Top of RECORDS FOR THIS TASK

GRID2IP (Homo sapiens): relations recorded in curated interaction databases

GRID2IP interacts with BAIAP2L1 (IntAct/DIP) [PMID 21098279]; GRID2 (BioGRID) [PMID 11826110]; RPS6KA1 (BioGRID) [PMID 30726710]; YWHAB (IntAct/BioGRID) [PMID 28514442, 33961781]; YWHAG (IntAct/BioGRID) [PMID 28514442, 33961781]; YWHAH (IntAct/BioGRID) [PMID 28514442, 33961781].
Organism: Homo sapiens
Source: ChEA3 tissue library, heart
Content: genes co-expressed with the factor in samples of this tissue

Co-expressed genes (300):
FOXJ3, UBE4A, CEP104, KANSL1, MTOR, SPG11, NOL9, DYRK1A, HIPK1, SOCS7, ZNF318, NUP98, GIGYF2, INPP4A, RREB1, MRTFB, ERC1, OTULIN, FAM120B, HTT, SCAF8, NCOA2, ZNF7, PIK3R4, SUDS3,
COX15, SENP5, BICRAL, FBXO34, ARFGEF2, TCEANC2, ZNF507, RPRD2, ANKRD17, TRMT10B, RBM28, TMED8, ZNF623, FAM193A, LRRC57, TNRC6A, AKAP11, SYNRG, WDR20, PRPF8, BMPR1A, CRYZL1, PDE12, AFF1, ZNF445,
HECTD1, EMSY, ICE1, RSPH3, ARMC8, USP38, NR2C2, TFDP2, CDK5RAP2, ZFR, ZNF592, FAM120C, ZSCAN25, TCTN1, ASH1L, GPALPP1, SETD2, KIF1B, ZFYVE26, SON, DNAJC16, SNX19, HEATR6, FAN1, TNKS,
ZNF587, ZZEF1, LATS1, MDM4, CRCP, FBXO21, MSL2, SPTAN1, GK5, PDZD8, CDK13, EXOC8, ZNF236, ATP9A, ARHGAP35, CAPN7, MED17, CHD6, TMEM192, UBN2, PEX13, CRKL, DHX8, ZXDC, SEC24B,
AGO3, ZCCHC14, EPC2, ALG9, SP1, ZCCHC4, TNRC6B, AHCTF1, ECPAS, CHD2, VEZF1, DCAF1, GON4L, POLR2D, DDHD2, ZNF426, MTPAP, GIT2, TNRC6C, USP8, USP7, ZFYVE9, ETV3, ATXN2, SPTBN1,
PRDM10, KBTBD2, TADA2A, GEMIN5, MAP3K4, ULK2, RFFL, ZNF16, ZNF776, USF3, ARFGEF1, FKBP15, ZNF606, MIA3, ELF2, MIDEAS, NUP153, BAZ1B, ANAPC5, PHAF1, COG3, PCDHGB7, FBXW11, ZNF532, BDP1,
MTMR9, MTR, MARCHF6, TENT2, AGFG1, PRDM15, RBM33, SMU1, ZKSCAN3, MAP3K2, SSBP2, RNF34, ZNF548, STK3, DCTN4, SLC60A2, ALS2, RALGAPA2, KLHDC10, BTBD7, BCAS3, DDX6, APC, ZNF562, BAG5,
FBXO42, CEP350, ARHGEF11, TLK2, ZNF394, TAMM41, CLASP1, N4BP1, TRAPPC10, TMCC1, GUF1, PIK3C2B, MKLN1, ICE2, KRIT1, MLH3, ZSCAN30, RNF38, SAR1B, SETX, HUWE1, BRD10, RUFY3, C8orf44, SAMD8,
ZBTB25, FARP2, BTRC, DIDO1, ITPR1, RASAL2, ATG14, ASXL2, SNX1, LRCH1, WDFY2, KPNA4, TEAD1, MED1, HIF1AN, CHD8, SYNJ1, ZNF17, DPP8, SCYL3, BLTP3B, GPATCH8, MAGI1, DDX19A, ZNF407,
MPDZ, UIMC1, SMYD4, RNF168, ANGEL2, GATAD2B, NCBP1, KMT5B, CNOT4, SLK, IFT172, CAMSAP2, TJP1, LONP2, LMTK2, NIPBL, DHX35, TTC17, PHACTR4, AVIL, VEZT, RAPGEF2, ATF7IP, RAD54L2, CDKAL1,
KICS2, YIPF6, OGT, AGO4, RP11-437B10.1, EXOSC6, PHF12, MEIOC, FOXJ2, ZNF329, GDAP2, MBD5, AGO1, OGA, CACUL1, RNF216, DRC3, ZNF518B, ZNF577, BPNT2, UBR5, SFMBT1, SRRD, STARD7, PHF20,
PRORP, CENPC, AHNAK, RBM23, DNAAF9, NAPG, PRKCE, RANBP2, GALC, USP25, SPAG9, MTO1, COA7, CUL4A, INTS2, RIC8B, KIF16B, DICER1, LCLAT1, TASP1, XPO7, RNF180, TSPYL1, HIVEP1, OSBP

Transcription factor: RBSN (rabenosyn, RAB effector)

Bottom of RECORDS FOR THIS TASK
Top of RECORDS FOR THIS TASK

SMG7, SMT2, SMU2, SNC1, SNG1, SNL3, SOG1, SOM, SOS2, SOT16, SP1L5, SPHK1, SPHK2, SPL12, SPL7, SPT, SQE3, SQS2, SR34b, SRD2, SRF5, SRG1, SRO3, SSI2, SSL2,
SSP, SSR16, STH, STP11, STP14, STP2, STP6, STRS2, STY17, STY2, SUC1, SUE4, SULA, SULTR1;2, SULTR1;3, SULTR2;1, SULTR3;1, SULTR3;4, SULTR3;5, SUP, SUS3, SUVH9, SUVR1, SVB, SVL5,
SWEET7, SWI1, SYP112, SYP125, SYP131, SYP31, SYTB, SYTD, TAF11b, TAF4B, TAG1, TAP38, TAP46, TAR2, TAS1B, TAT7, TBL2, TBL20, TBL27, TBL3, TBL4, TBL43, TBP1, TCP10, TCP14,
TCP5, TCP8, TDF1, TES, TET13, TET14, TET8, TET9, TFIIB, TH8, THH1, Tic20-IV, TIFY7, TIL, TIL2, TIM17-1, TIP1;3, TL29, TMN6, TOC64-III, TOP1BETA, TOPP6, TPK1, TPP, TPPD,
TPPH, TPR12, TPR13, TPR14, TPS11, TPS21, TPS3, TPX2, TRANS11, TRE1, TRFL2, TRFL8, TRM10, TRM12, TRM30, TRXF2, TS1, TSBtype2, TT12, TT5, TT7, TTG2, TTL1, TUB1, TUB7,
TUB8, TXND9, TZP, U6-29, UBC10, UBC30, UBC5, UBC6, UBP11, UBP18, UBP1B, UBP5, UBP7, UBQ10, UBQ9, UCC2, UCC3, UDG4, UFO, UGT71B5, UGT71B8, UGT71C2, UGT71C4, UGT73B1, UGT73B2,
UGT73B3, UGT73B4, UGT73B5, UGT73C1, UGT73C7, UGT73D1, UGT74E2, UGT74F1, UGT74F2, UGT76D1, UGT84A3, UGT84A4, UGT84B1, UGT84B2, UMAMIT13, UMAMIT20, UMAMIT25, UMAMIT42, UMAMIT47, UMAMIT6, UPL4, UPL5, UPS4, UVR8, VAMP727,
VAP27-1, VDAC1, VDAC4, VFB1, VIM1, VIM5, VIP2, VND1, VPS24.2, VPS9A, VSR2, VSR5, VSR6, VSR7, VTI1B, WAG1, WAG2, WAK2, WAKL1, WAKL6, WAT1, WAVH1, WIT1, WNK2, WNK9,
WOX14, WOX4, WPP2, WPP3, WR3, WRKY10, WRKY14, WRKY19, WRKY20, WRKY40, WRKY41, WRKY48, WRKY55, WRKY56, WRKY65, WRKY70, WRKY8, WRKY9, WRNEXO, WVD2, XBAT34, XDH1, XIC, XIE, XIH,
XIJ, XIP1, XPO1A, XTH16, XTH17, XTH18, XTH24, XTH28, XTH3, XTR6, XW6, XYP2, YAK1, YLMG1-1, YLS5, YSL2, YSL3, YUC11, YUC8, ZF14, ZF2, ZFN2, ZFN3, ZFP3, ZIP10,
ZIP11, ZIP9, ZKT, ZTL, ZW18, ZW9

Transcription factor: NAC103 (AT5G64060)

Bottom of RECORDS FOR THIS TASK
Top of RECORDS FOR THIS TASK

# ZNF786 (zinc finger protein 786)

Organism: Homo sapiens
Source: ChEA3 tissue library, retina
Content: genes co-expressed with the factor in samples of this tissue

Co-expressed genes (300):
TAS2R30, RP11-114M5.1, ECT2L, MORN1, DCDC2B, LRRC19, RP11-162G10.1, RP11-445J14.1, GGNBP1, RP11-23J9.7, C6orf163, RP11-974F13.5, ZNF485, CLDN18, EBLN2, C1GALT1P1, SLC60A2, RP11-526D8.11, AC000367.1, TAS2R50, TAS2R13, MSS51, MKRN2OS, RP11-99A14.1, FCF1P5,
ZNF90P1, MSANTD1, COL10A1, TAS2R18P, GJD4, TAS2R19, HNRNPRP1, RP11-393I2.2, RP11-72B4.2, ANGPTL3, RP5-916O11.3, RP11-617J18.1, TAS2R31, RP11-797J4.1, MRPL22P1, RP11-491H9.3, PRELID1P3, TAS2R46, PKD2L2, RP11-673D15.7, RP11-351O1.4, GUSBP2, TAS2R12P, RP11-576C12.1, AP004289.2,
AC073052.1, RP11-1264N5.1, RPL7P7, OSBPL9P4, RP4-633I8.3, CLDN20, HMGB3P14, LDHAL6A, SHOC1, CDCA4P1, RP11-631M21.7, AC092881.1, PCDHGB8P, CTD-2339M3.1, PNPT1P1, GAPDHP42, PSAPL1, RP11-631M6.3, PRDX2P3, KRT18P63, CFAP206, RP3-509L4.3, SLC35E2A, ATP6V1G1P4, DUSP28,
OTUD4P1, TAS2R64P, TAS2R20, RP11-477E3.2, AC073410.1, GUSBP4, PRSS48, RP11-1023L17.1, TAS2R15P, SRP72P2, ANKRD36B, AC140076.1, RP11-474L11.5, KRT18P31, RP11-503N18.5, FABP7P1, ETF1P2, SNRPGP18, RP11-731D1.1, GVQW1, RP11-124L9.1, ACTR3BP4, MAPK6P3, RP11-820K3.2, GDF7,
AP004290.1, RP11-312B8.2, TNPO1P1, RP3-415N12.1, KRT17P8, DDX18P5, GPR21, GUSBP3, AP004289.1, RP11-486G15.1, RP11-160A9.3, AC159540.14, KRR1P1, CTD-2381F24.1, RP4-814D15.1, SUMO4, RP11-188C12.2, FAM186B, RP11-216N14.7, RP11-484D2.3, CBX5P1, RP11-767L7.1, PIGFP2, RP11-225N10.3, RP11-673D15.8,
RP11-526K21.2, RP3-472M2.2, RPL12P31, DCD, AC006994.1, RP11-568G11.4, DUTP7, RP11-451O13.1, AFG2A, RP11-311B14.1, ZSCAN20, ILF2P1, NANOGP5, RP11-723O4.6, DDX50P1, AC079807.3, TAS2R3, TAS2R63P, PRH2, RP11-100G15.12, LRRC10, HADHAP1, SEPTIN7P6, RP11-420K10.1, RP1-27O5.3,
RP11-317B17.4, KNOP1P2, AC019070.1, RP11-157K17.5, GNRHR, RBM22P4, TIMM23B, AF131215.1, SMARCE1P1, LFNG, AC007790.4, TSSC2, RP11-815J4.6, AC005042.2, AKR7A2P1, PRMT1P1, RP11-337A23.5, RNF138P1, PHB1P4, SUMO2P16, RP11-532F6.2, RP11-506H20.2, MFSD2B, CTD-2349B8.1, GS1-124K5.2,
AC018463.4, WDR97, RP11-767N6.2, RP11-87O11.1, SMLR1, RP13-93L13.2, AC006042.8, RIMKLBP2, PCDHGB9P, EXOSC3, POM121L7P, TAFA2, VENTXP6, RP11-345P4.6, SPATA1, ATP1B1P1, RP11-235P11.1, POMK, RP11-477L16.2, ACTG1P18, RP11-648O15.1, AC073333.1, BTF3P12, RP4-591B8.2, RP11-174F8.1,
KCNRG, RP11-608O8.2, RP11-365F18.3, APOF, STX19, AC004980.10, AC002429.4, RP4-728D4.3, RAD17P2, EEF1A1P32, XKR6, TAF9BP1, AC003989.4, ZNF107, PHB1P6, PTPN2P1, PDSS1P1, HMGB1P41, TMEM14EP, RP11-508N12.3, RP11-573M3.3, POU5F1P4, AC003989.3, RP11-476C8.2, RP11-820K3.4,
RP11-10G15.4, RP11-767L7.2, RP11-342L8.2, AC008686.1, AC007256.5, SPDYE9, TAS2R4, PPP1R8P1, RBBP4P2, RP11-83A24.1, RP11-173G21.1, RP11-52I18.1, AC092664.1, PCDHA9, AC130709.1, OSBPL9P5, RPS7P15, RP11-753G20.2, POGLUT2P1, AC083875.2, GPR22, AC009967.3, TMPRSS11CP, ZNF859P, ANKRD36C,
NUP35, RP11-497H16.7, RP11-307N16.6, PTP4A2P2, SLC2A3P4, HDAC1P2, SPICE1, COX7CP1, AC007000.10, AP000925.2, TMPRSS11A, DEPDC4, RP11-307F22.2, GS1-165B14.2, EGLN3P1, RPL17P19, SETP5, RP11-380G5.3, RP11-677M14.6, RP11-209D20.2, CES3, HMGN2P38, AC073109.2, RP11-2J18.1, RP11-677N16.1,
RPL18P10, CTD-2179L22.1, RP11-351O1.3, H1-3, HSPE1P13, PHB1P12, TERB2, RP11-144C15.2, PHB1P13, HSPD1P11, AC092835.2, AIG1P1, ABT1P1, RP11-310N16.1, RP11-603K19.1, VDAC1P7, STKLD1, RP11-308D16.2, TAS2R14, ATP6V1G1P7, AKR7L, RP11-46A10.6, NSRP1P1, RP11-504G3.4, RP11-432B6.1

Bottom of RECORDS FOR THIS TASK

■ ABOUT THIS TASK: The answer should consist of every line above in which "Source" appears.

■ ANSWER FOR THE TASK:
Source: ChEA3 tissue library, heart
Source: ChEA3 tissue library, retina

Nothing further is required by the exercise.